[Dataset items]
ATF3 (activating transcription factor 3)
Homo sapiens, ChEA3 tissue library, brain

Content: genes co-expressed with the factor in samples of this tissue

Co-expressed genes (300):
MRNIP, EIF1, GADD45A, ATF4, RP11-295P22.2, PPP1R15A, JUN, TNFRSF12A, FOXL2, SLC3A2, TRIB3, SESN2, RP11-69I13.1, HHEX, SAA3P, MKNK2, BCAP31P2, CEBPB, ATF5, TPT1, PCBP2, GARS1, ERP29, WIZP1, RP11-481H12.1,
DDIT4, CDKN1A, GNB2, HERPUD1, SHMT2, KDM6B, BTG3, SLC25A6, CHAC1, KLF6, XBP1, RPL24, KDELR1, IER2, RPS12, GDAP1L1, RP11-341D18.6, RNASEK-C17orf49, RPS4X, POTED, MCM6, ALKAL2, ULBP2, SEC61B, HMOX1,
LYPD1, METRNL, NR0B1, DDIT3, RRAD, RP11-214N15.5, RP11-613F22.6, RPL35A, TMSB4X, RPL11, RPS17, OR7E4P, NR2F2, RAB11FIP1, BTG1, EPHA2, RPL14, CASZ1, GLUD1P4, TNFRSF10B, CSRNP1, RP11-113K21.1, CFL1, STK40, EIF4A1,
GZMH, MTCO1P18, RCC2P8, RPS23, RPL37, BRI3, NACA, LIMK2, NANOS3, POTEE, MCL1, HM13, YBX1, ZNF221, RPS20, RPS27, RPL30, KRTAP19-5, RP11-275A14.1, CD63, MGAT4B, PTTG1IP, PLEKHG1, PPP1R18, RPL38,
RPL18, OR7C2, CCR7, RPL13A, RPL10, RP11-316E14.2, FCN2, RPL22, CCN1, RPS26, SLC1A5, RPL28, TUBB2B, ARPC3, TKT, NR2F1, ATF4P1, ATF4P2, RPL17, MEX3A, HMX1, UNC5B, RPL19, ACTG1, RPL12,
SOCS3, MMP24OS, RPS18, LRRC75A, RPS15AP36, HSF1, RPL26, ABITRAM, CEBPG, WLS, PABPC1, EEF2, EMC10, LENG1, ZFAND3, RPS4XP22, AC009961.5, IGFBP2, SNHG32, RP11-791G16.4, ZFP91-CNTF, SLC7A5, OR2V2, PCK2, TCEAL9,
TFAP2B, EIF1B, ATXN2L, COL18A1, BUD31, HINT1, NFKBIA, CSNK1E, RPS13, ANKRD1, BMP7, TRAF4, RPL10A, RPS29, TMSB10, RPS21, PPT2, RPS14, PPP1R1A, RPS10, GATAD2A, RPL4, SEC61A1, SLC7A1, KLHDC7B,
FHOD1, CITED2, GYPC, PPDPF, H3-3A, RPL31, IFITM3, RPL27, NEU1, NUTM2E, TRNAU1AP, RP4-614C10.3, RPL18A, PPP1R14B, RPL32, RPL6, RPS28, RPL36, C1orf122, EIF4EBP1, CKAP4, HES4, PTBP1, EIF1P3, UBA52,
SNX6, RP11-196G11.1, HSPB1, XXBAC-BCX105D18.9, EMC7, AC006386.1, AC012005.1, MTHFD2, SF3A3P1, HNRNPUL1, PCGF2, PPT2-EGFL8, NECTIN2, BTF3, RP11-621K7.1, LGALS7B, TPSP2, SLC22A20P, RPP25, SUCLA2P2, GCC1, RPL13AP3, MMP9, FOS, RNF19B,
DNM2, DAQB-143M3.10, REM2, EIF5, SLC25A6P2, EIF3J, ANP32B, RPLP2, LEMD2, AC018738.2, FTH1, ASNS, RPS16, ISYNA1, TOMM40, RPS12P5, DUSP1, RPL7A, PSMA7, SLC52A2, RP11-326C3.4, RPS7, EHD1, TRAV10, MIDN,
RPS9, RPS19, PRSS23, CLIC1, SAP130, FAM110A, TARS1, RPS6, AMOTL2, CTD-2349P21.1, S1PR2, RP11-290O12.1, FAM8A2P, MDK, MRPL53, BCAR1, RALY, SFRP4, RPS28P7, SLC60A2P1, ZFP36, ATP5F1E, RPL35, ABL1, COTL1,
NF1P8, RPL8, TRIM28, RP11-499O7.4, RP11-11A9.2, RP11-314A20.1, ATP5MG, ACBD6, BTG2, EIF3CL, TPM4, ATP6V1G1, CYP26A1, SLC25A3, HMGN2P22, CCNI, THUMPD3P1, PDIA4, SLC34A1, NFKB1, YIPF2, NOL7, RPL29, RP1-229K20.5, TRIM49B
microRNA set: Idiopathic dilated cardiomyopathy
Species: Homo sapiens
Database: miEAA, MNDR precursor

microRNAs (1):
hsa-mir-133b
# Initiation of transcription and translation elongation at the HIV 1 LTR

Organism: Homo sapiens
Source: Harmonizome dataset WikiPathways Pathways 2024
Set type: pathway
Association: protein-pathway associations from curated pathways
Measurement: association by literature curation

Genes (32):
- NELFE (negative elongation factor complex member E)
- HDAC9 (histone deacetylase 9)
- NFATC4 (nuclear factor of activated T cells 4)
- CCNT1 (cyclin T1)
- SUPT5H (SPT5 homolog, DSIF elongation factor subunit)
- EP300 (EP300 lysine acetyltransferase)
- NELFB (negative elongation factor complex member B)
- SUPT4H1 (SPT4 homolog, DSIF elongation factor subunit)
- NELFCD (negative elongation factor complex member C/D)
- NFATC2 (nuclear factor of activated T cells 2)
- HDAC7 (histone deacetylase 7)
- PPP3R1 (protein phosphatase 3 regulatory subunit B, alpha)
- CREBBP (CREB binding lysine acetyltransferase)
- HDAC1 (histone deacetylase 1)
- HDAC5 (histone deacetylase 5)
- PPP3CA (protein phosphatase 3 catalytic subunit alpha)
- HDAC2 (histone deacetylase 2)
- NFATC3 (nuclear factor of activated T cells 3)
- NFKBIA (NFKB inhibitor alpha)
- NFKB1 (nuclear factor kappa B subunit 1)
- NELFA (negative elongation factor complex member A)
- PPP3CB (protein phosphatase 3 catalytic subunit beta)
- HDAC8 (histone deacetylase 8)
- CDK9 (cyclin dependent kinase 9)
- HDAC4 (histone deacetylase 4)
- HDAC3 (histone deacetylase 3)
- HEXIM1 (HEXIM P-TEFb complex subunit 1)
- PPP3CC (protein phosphatase 3 catalytic subunit gamma)
- SP1 (Sp1 transcription factor)
- PPP3R2 (protein phosphatase 3 regulatory subunit B, beta)
- NFATC1 (nuclear factor of activated T cells 1)
- RELA (RELA proto-oncogene, NF-kB subunit)

Link: https://www.wikipathways.org/pathways/WP3414.html
supernumerary teeth
Mus musculus, Mouse Genome Informatics, Mammalian Phenotype annotations of single-gene genotypes

presence of a supernumerary, i.e., extra, tooth or teeth

Identifier: MP:0004033
Synonyms: extra teeth; hyperdontia; increased number of teeth; increased tooth count; increased tooth number; polydontia
Parent terms: is a abnormal tooth number
Child terms with annotated genes: supernumerary incisors (4); supernumerary molars (4)

Genes whose perturbation gives this phenotype (11):
- Crebbp (CREB binding protein): Crebbp<tm2Pkb>/Crebbp<tm2Pkb> PMID:26730956
- Edar (ectodysplasin-A receptor): Edar<dl>/Edar<+> PMID:5361555
- Osr2 (odd-skipped related 2): Osr2<tm1Jian>/Osr2<tm1Jian> PMID:19389375; Osr2<tm1Jian>/Osr2<tm1Jian> PMID:21420399
- Rps6ka3 (ribosomal protein S6 kinase A3): Rps6ka3<tm1.1Kry>/Y PMID:24416220
- Sostdc1 (sclerostin domain containing 1): Sostdc1<tm1Myan>/Sostdc1<tm1Myan> PMID:16341262
- Sp6 (trans-acting transcription factor 6): Sp6<tm1Yoya>/Sp6<tm1Yoya> PMID:18156176; Sp6<tm1.1Ibmm>/Sp6<tm1.1Ibmm> PMID:18297738
- Spry2 (sprouty RTK signaling antagonist 2): Spry2<tm1.1Mrt>/Spry2<tm1.1Mrt> PMID:16890158
- Spry4 (sprouty RTK signaling antagonist 4): Spry4<tm1.2Mrt>/Spry4<tm1.2Mrt> PMID:16890158
- Thpr: Thpr/Thpr<+>
- Tnfsf11 (tumor necrosis factor (ligand) superfamily, member 11): Tnfsf11<gum>/Tnfsf11<gum> PMID:26234751
- Trp63 (transformation related protein 63): Trp63<tm3Aam>/Trp63<+> PMID:23775923

Further genes annotated to more specific terms (4):
Ift88, Lrp4, di, Wnt10a
Organism: Homo sapiens
Source: Enrichr library Elsevier Pathway Collection
Set type: genes taking part in a curated pathway
Resource: http://www.transgene.ru/disease-pathways/

Genes (48):
- AKT2 (AKT serine/threonine kinase 2)
- GAB1 (GRB2 associated binding protein 1)
- MAPK14 (mitogen-activated protein kinase 14)
- VAV1 (vav guanine nucleotide exchange factor 1)
- ERBB3 (erb-b2 receptor tyrosine kinase 3)
- PTK2B (protein tyrosine kinase 2 beta)
- GATA2 (GATA binding protein 2)
- NRG2 (neuregulin 2)
- CDC42 (cell division cycle 42)
- MAP2K3 (mitogen-activated protein kinase kinase 3)
- SENP3 (SUMO specific peptidase 3)
- MAPK12 (mitogen-activated protein kinase 12)
- PAK1 (p21 (RAC1) activated kinase 1)
- EREG (epiregulin)
- HBEGF (heparin binding EGF like growth factor)
- MAPK7 (mitogen-activated protein kinase 7)
- RAC1 (Rac family small GTPase 1)
- EGFR (epidermal growth factor receptor)
- MAP2K6 (mitogen-activated protein kinase kinase 6)
- BTC (betacellulin)
- PDPK1 (3-phosphoinositide dependent protein kinase 1)
- PAK2 (p21 (RAC1) activated kinase 2)
- MEF2C (myocyte enhancer factor 2C)
- CAMKK2 (calcium/calmodulin dependent protein kinase kinase 2)
- AREG (amphiregulin)
- NFATC1 (nuclear factor of activated T cells 1)
- TGFA (transforming growth factor alpha)
- VAV2 (vav guanine nucleotide exchange factor 2)
- MEF2A (myocyte enhancer factor 2A)
- ITPR1 (inositol 1,4,5-trisphosphate receptor type 1)
- NFATC2 (nuclear factor of activated T cells 2)
- MAP3K3 (mitogen-activated protein kinase kinase kinase 3)
- NRG1 (neuregulin 1)
- SRC (SRC proto-oncogene, non-receptor tyrosine kinase)
- MYOD1 (myogenic differentiation 1)
- MEF2D (myocyte enhancer factor 2D)
- EP300 (EP300 lysine acetyltransferase)
- MAP3K1 (mitogen-activated protein kinase kinase kinase 1)
- KAT2B (lysine acetyltransferase 2B)
- EGF (epidermal growth factor)
- CAMK1 (calcium/calmodulin dependent protein kinase I)
- GRB2 (growth factor receptor bound protein 2)
- CABIN1 (calcineurin binding protein 1)
- NRG3 (neuregulin 3)
- CAMK4 (calcium/calmodulin dependent protein kinase IV)
- CAMKK1 (calcium/calmodulin dependent protein kinase kinase 1)
- MYOG (myogenin)
- MAP2K5 (mitogen-activated protein kinase kinase 5)

Gene set: EGFR/ERBB3 -> MEF/MYOD/NFATC/MYOG Signaling
Organism: Homo sapiens
Source: miEAA, GO Annotations indirect mature

microRNAs (52):
hsa-miR-4747-5p, hsa-miR-4298, hsa-miR-676-3p, hsa-miR-4725-3p, hsa-miR-552-3p, hsa-miR-6822-5p, hsa-miR-8062, hsa-miR-766-5p, hsa-miR-6811-5p, hsa-miR-24-3p, hsa-miR-4795-5p, hsa-miR-1286, hsa-miR-3173-3p, hsa-miR-4257, hsa-miR-6891-5p, hsa-miR-6783-5p, hsa-miR-6823-5p, hsa-miR-191-5p, hsa-miR-128-3p, hsa-miR-3915, hsa-miR-5692a, hsa-miR-4533, hsa-miR-216a-3p, hsa-miR-1302, hsa-miR-4735-5p,
hsa-miR-6733-3p, hsa-miR-4722-5p, hsa-miR-6768-3p, hsa-miR-6847-5p, hsa-miR-4271, hsa-miR-4518, hsa-miR-4710, hsa-miR-6780b-5p, hsa-miR-3681-3p, hsa-miR-4284, hsa-miR-125a-3p, hsa-miR-6511b-5p, hsa-miR-3934-3p, hsa-miR-455-3p, hsa-miR-4753-5p, hsa-miR-1236-3p, hsa-miR-873-5p, hsa-miR-4648, hsa-miR-1266-5p, hsa-miR-2355-3p, hsa-miR-576-5p, hsa-miR-5196-5p, hsa-miR-3928-3p, hsa-miR-4755-3p, hsa-miR-296-3p,
hsa-miR-6750-5p, hsa-miR-6758-5p

microRNA set: steryl-beta-glucosidase activity (GO:0050295)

→ **PROBLEM TO WORK ON**: Please reproduce the lines from the line with "- Trp63 (transformation" to the line with "- TGFA (transforming growth factor alpha)", both ends included, exactly as they appear above.

→ **RESULT OF THIS EXERCISE**:
- Trp63 (transformation related protein 63): Trp63<tm3Aam>/Trp63<+> PMID:23775923

Further genes annotated to more specific terms (4):
Ift88, Lrp4, di, Wnt10a
Organism: Homo sapiens
Source: Enrichr library Elsevier Pathway Collection
Set type: genes taking part in a curated pathway
Resource: http://www.transgene.ru/disease-pathways/

Genes (48):
- AKT2 (AKT serine/threonine kinase 2)
- GAB1 (GRB2 associated binding protein 1)
- MAPK14 (mitogen-activated protein kinase 14)
- VAV1 (vav guanine nucleotide exchange factor 1)
- ERBB3 (erb-b2 receptor tyrosine kinase 3)
- PTK2B (protein tyrosine kinase 2 beta)
- GATA2 (GATA binding protein 2)
- NRG2 (neuregulin 2)
- CDC42 (cell division cycle 42)
- MAP2K3 (mitogen-activated protein kinase kinase 3)
- SENP3 (SUMO specific peptidase 3)
- MAPK12 (mitogen-activated protein kinase 12)
- PAK1 (p21 (RAC1) activated kinase 1)
- EREG (epiregulin)
- HBEGF (heparin binding EGF like growth factor)
- MAPK7 (mitogen-activated protein kinase 7)
- RAC1 (Rac family small GTPase 1)
- EGFR (epidermal growth factor receptor)
- MAP2K6 (mitogen-activated protein kinase kinase 6)
- BTC (betacellulin)
- PDPK1 (3-phosphoinositide dependent protein kinase 1)
- PAK2 (p21 (RAC1) activated kinase 2)
- MEF2C (myocyte enhancer factor 2C)
- CAMKK2 (calcium/calmodulin dependent protein kinase kinase 2)
- AREG (amphiregulin)
- NFATC1 (nuclear factor of activated T cells 1)
- TGFA (transforming growth factor alpha)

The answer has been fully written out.